At the launch event, he referred to the Pakistani military as the “centre of gravity” of the nation, to which the people turned to for solutions when dismayed by the national political institution. The General stated that the APML’s objective is to introduce a “new political culture” in Pakistan, to develop faith in the civilian government and reduce public dependency on the military.

Since the announcement, the General has been campaigning in the UK, the US and Honk Kong, developing support amongst Pakistani expatriates and raising funds for his political party. He has also initiated a recruitment drive in Pakistan.

The General claims that a majority of his support is rooted in the Pakistani youth, highlighting that his Facebook page has gained over 300,000 followers in the past five months.

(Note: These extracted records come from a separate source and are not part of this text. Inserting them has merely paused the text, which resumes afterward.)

GO term: glutamate-gated receptor activity
Species: Drosophila melanogaster
Database: Gene Ontology annotations
Description: Catalysis of the transmembrane transfer of an ion by a channel that opens when glutamate has been bound by the channel complex or one of its constituent parts.
Identifier: GO:0004970
Synonyms: ionotropic glutamate receptor activity
Parent terms: is a dicarboxylic acid transmembrane transporter activity; is a glutamate receptor activity; is a amino acid transmembrane transporter activity; is a transmitter-gated monoatomic ion channel activity
Child terms with annotated genes: NMDA glutamate receptor activity (2); kainate selective glutamate receptor activity (9); glutamate-gated calcium ion channel activity (6)
Aspect: molecular function
Evidence codes: IC inferred by curator; IEA electronic annotation; IMP mutant phenotype

Genes annotated directly (8):
- clumsy (clumsy): enables, IEA
- GluRIA (Glutamate receptor IA): enables, IEA
- GluRIIA (Glutamate receptor IIA): enables, IMP PMID:15788778
- GluRIIB (Glutamate receptor IIB): enables, IMP PMID:15788778
- GluRIIC (Glutamate receptor IIC): enables, IC PMID:15788778
- GluRIID (Glutamate receptor IID): enables, IMP PMID:15788777; IC PMID:15788778
- GluRIIE (Glutamate receptor IIE): enables, IC PMID:15788778
- KaiR1D (Kainate-type ionotropic glutamate receptor subunit 1D): enables, IEA

Further genes annotated to more specific terms (5):
CG11155, Ekar, Grik, Nmdar1, Nmdar2
Organism: Homo sapiens
Source: miEAA, miRTarBase mature

microRNAs (5):
- hsa-miR-196a-5p
- hsa-miR-221-3p
- hsa-miR-30a-5p
- hsa-miR-26b-5p
- hsa-miR-335-5p

microRNA set: ANXA1
GO term: interleukin-23 receptor activity
Species: Rattus norvegicus
Database: Gene Ontology annotations
Description: Combining with interleukin-23 and transmitting the signal from one side of the membrane to the other to initiate a change in cell activity.
Identifier: GO:0042020
Synonyms: IL-23 receptor activity; IL-23R
Parent terms: is a cytokine receptor activity
Aspect: molecular function
Evidence codes: ISO sequence orthology

Genes annotated directly (2):
- Il12rb1 (interleukin 12 receptor subunit beta 1): contributes to, ISO
- Il23r (interleukin 23 receptor): contributes to, ISO
Organism: Danio rerio
Source: Gene Ontology annotations
Aspect: cellular component
Evidence codes: IBA biological aspect of ancestor; IEA electronic annotation

Genes annotated directly (3):
- plxnb1b (plexin b1b): part of, IEA
- plxnb3 (plexin B3): part of, IBA; IEA
- plxnb1a (plexin b1a): part of, IBA; IEA

Genes annotated directly: part of, IBA (5):
- plxna3 (plexin A3)
- plxnc1 (plexin C1)
- plxna4 (plexin A4)
- plxna2 (plexin A2)
- plxna1a (plexin A1a)

GO term: semaphorin receptor complex
A stable binary complex of a semaphorin and a plexin, together forming a functional semaphorin receptor.
Identifier: GO:0002116
Synonyms: plexin-neurophilin complex
Parent terms: is a signaling receptor complex
Compound: PMID28766366-Compound-Scheme25-2
Species: Homo sapiens
Database: Probes & Drugs

Targets (10):
- CDK5 (cyclin dependent kinase 5): biochemical pActivity 6.36
- CDK5R1 (cyclin dependent kinase 5 regulatory subunit 1): biochemical pActivity 6.36
- CLK1 (CDC like kinase 1): biochemical pActivity 7.64
- CLK2 (CDC like kinase 2): biochemical pActivity 7.1
- CLK3 (CDC like kinase 3): biochemical pActivity 6.72
- CLK4 (CDC like kinase 4): biochemical pActivity 7.48
- DYRK1A (dual specificity tyrosine phosphorylation regulated kinase 1A): biochemical pActivity 7.6
- DYRK1B (dual specificity tyrosine phosphorylation regulated kinase 1B): biochemical pActivity 7.47
- GSK3-BETA: biochemical pActivity 6.17
- GSK3A (glycogen synthase kinase 3 alpha): biochemical pActivity 6.17
Gene set: PMC8668154-NIHMS1759313-supplement-4.xlsx-FASTED H3K9bhbH4K12bhb ISC up-Unnamed 1
Species: Homo sapiens
Database: Enrichr library Rummagene signatures
Study: PMC8668154
Set type: gene sets mined from supplementary tables of open-access papers
Resource: https://rummagene.com/

Labelled up (21):
CPEB3 RHOB RHBDF1 NCALD PTBP2 FKBP5 KCTD14 TST CBX7 FUT1 ACSL3 GAS6 ZFTRAF1 SLC25A33 PHYHD1 MACROD1 ADCK2 HSD11B2 SLC27A1 SLC6A7 GLUL
mRNA 3'-UTR binding
Candida parapsilosis CDC317, Gene Ontology annotations

Binding to a 3' untranslated region of an mRNA molecule.

Identifier: GO:0003730
Synonyms: mRNA 3' UTR binding
Parent terms: is a mRNA binding
Child terms with annotated genes: mRNA 3'-UTR AU-rich region binding (1)
Aspect: molecular function
Evidence codes: IEA electronic annotation

Genes annotated directly (2):
- CPAR2_403330 (uncharacterized protein): enables, IEA
- CPAR2_600900 (uncharacterized protein): enables, IEA
retinitis pigmentosa 90
Xenopus tropicalis, Alliance of Genome Resources disease annotations

A retinitis pigmentosa characterized by onset in the first decade of life of night blindness that has material basis in homozygous or compound heterozygous mutation in the IDH3A gene on chromosome 15q25.1.

Identifier: DOID:0112147
Synonyms: IDH3A-RELATED CONDITION; RP90
Parent terms: is a autosomal recessive disease; is a retinitis pigmentosa
Evidence codes: IEA electronic annotation

Associated genes (1):
- idh3a (isocitrate dehydrogenase (NAD(+)) 3 alpha): implicated via orthology, IEA based on IDH3A (Hsa)
Gene list: LINC00665
Species: Homo sapiens
Database: Enrichr library lncHUB lncRNA Co-Expression
Set type: genes whose expression correlates most with the named gene across public RNA-seq samples
Resource: https://amp.pharm.mssm.edu/lnchub/

Genes (100):
- KCNK15 (potassium two pore domain channel subfamily K member 15)
- TMEM14B (transmembrane protein 14B)
- PROSER3 (proline and serine rich 3)
- ZNF793 (zinc finger protein 793)
- KLHL14 (kelch like family member 14)
- ZNF579 (zinc finger protein 579)
- ZNF146 (zinc finger protein 146)
- USP21 (ubiquitin specific peptidase 21)
- VPS72 (vacuolar protein sorting 72 homolog)
- ZNF709 (zinc finger protein 709)
- BANF1 (barrier to autointegration nuclear assembly factor 1)
- ZNF565 (zinc finger protein 565)
- ZNF239 (zinc finger protein 239)
- ZNF461 (zinc finger protein 461)
- TMEM179B (transmembrane protein 179B)
- PDCD2L (programmed cell death 2 like)
- LSM14A (LSM14A mRNA processing body assembly factor)
- EHMT2 (euchromatic histone lysine methyltransferase 2)
- AGBL5 (AGBL carboxypeptidase 5)
- ISYNA1 (inositol-3-phosphate synthase 1)
- ZNF43 (zinc finger protein 43)
- ZNF257 (zinc finger protein 257)
- ZNF567 (zinc finger protein 567)
- RPS10 (ribosomal protein S10)
- PBX2 (PBX homeobox 2)
- ZNF492 (zinc finger protein 492)
- LRFN1 (leucine rich repeat and fibronectin type III domain containing 1)
- OST4 (oligosaccharyltransferase complex subunit 4, non-catalytic)
- THAP8 (THAP domain containing 8)
- ZNF85 (zinc finger protein 85)
- ZNF610 (zinc finger protein 610)
- ZNF738 (zinc finger protein 738)
- ZNF503 (zinc finger protein 503)
- ZNF585B (zinc finger protein 585B)
- MEIS1 (Meis homeobox 1)
- RNF5 (ring finger protein 5)
- ZNF93 (zinc finger protein 93)
- PIP5K1A (phosphatidylinositol-4-phosphate 5-kinase type 1 alpha)
- SOX17 (SRY-box transcription factor 17)
- APEX1 (apurinic/apyrimidinic endodeoxyribonuclease 1)
- MRPL3 (mitochondrial ribosomal protein L3)
- E2F5 (E2F transcription factor 5)
- FAM90A1 (family with sequence similarity 90 member A1)
- BCAM (basal cell adhesion molecule (Lutheran blood group))
- RBM38 (RNA binding motif protein 38)
- ZNF529 (zinc finger protein 529)
- ZNF384 (zinc finger protein 384)
- SAMD1 (sterile alpha motif domain containing 1)
- C20orf96 (chromosome 20 open reading frame 96)
- UBAP2L (ubiquitin associated protein 2 like)
- DYRK1B (dual specificity tyrosine phosphorylation regulated kinase 1B)
- ZFP82 (ZFP82 zinc finger protein)
- SAMD4B (sterile alpha motif domain containing 4B)
- ZNF382 (zinc finger protein 382)
- ZNF585A (zinc finger protein 585A)
- PSENEN (presenilin enhancer, gamma-secretase subunit)
- SYNE4 (spectrin repeat containing nuclear envelope family member 4)
- GSK3A (glycogen synthase kinase 3 alpha)
- PTRHD1 (peptidyl-tRNA hydrolase domain containing 1)
- ZNF345 (zinc finger protein 345)
- MEN1 (menin 1)
- IRF2BPL (interferon regulatory factor 2 binding protein like)
- ZNF260 (zinc finger protein 260)
- ZNF726 (zinc finger protein 726)
- ERI3 (ERI1 exoribonuclease family member 3)
- ZNF467 (zinc finger protein 467)
- C2orf68 (chromosome 2 open reading frame 68)
- ZNF90 (zinc finger protein 90)
- NR2F6 (nuclear receptor subfamily 2 group F member 6)
- TMEM69 (transmembrane protein 69)
- CTXN1 (cortexin 1)
- ZNF879 (zinc finger protein 879)
- CEP89 (centrosomal protein 89)
- FAM171A2 (family with sequence similarity 171 member A2)
- ZNF599 (zinc finger protein 599)
- BCL9 (BCL9 transcription coactivator)
- MED26 (mediator complex subunit 26)
- ZNF875 (zinc finger protein 875)
- EMX2 (empty spiracles homeobox 2)
- CHERP (calcium homeostasis endoplasmic reticulum protein)
- SOX12 (SRY-box transcription factor 12)
- ZNF570 (zinc finger protein 570)
- BTF3L4 (basic transcription factor 3 like 4)
- RPP38 (ribonuclease P/MRP subunit p38)
- ZNF568 (zinc finger protein 568)
- ALKBH6 (alkB homolog 6, nucleotide demethylase)
- SARS2 (seryl-tRNA synthetase 2, mitochondrial)
- SAMD10 (sterile alpha motif domain containing 10)
- ZNF566 (zinc finger protein 566)
- MEX3A (mex-3 RNA binding family member A)
- ZNF829 (zinc finger protein 829)
- WT1 (WT1 transcription factor)
- POLR2I (RNA polymerase II subunit I)
- ZNF625-ZNF20 (ZNF625-ZNF20 readthrough (NMD candidate))
- ZNF607 (zinc finger protein 607)
- TGIF2 (TGFB induced factor homeobox 2)
- CLDN6 (claudin 6)
- PARS2 (prolyl-tRNA synthetase 2, mitochondrial)
- ZNF420 (zinc finger protein 420)
- ZMYM3 (zinc finger MYM-type containing 3)
Organism: Xenopus laevis
Source: Alliance of Genome Resources disease annotations
Evidence codes: IEA electronic annotation

Associated genes (4):
- il6.L (interleukin 6 L homeolog): marker via orthology, IEA based on IL6 (Hsa)
- il6.S (interleukin 6 S homeolog): marker via orthology, IEA based on IL6 (Hsa)
- notch1.L (notch 1 receptor L homeolog): implicated via orthology, IEA based on NOTCH1 (Hsa)
- notch1.S (notch 1 receptor S homeolog): implicated via orthology, IEA based on NOTCH1 (Hsa)

Disease: aortic valve disease 1
A bicuspid aortic valve disease that has material basis in heterozygous mutation in the NOTCH1 gene on chromosome 9q34.
Identifier: DOID:0080333
Synonyms: AOVD1
Parent terms: is a autosomal dominant disease; is a bicuspid aortic valve disease; is a congenital heart disease; is a Calcification of Aortic Valve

The launch of the APML has given him a large media platform, through which he has made many controversial statements. Speaking to Tod Robberson of The Dallas Morning News earlier this month, he said, “Pakistanis are not like the West and Americans, who are overly obsessed with democracy”. He argued that as long as the social problems in Pakistan, like poverty and unemployment, were tackled, the nature of government did not matter to the people.

General Musharraf has widely criticised the Pakistan People’s Party and the Pakistan Muslim League (Nawaz) for corruption, stating that billions in American aid was filling the pockets of politicians besides helping the country tackle its problems. “None of them are capable of delivering Pakistan from the darkness that it faces today," he said in a speech at the Asia Society in Houston. As one of the US’s former allies in the War on Terror, he stressed that his administration never stole American aid meant for the people of Pakistan.

Regarding relations with India, the General has accused successive Indian governments of supporting terrorists and Baloch separatists in Pakistan. In an interview with the German magazine, Der Speigel, this month, he admitted to his administration’s hand in training underground militant groups in Indian occupied Kashmir. He said that “it is the right of any country to promote its own interests when India is not prepared to discuss Kashmir... and is not prepared to resolve the dispute in a peaceful manner.”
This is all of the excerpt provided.